_Task description_: All lines at or after the one containing "Species: Homo sapiens", up to the last line of the material, must be repeated exactly, and no others.

Start of Block

microRNA set: GO0016075 rrna catabolic process
Species: Homo sapiens
Database: miEAA, miRWalk GO mature

microRNAs (17):
hsa-let-7b-5p hsa-miR-1-3p hsa-miR-10a-5p hsa-miR-124-3p hsa-miR-18a-3p hsa-miR-192-5p hsa-miR-215-5p hsa-miR-26b-5p hsa-miR-30a-5p hsa-miR-30c-5p hsa-miR-30d-5p hsa-miR-335-5p hsa-miR-34a-5p hsa-miR-505-3p hsa-miR-671-3p hsa-miR-760 hsa-miR-92a-3p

End of Block

_Response area_:
Species: Homo sapiens
Database: miEAA, miRWalk GO mature

microRNAs (17):
hsa-let-7b-5p hsa-miR-1-3p hsa-miR-10a-5p hsa-miR-124-3p hsa-miR-18a-3p hsa-miR-192-5p hsa-miR-215-5p hsa-miR-26b-5p hsa-miR-30a-5p hsa-miR-30c-5p hsa-miR-30d-5p hsa-miR-335-5p hsa-miR-34a-5p hsa-miR-505-3p hsa-miR-671-3p hsa-miR-760 hsa-miR-92a-3p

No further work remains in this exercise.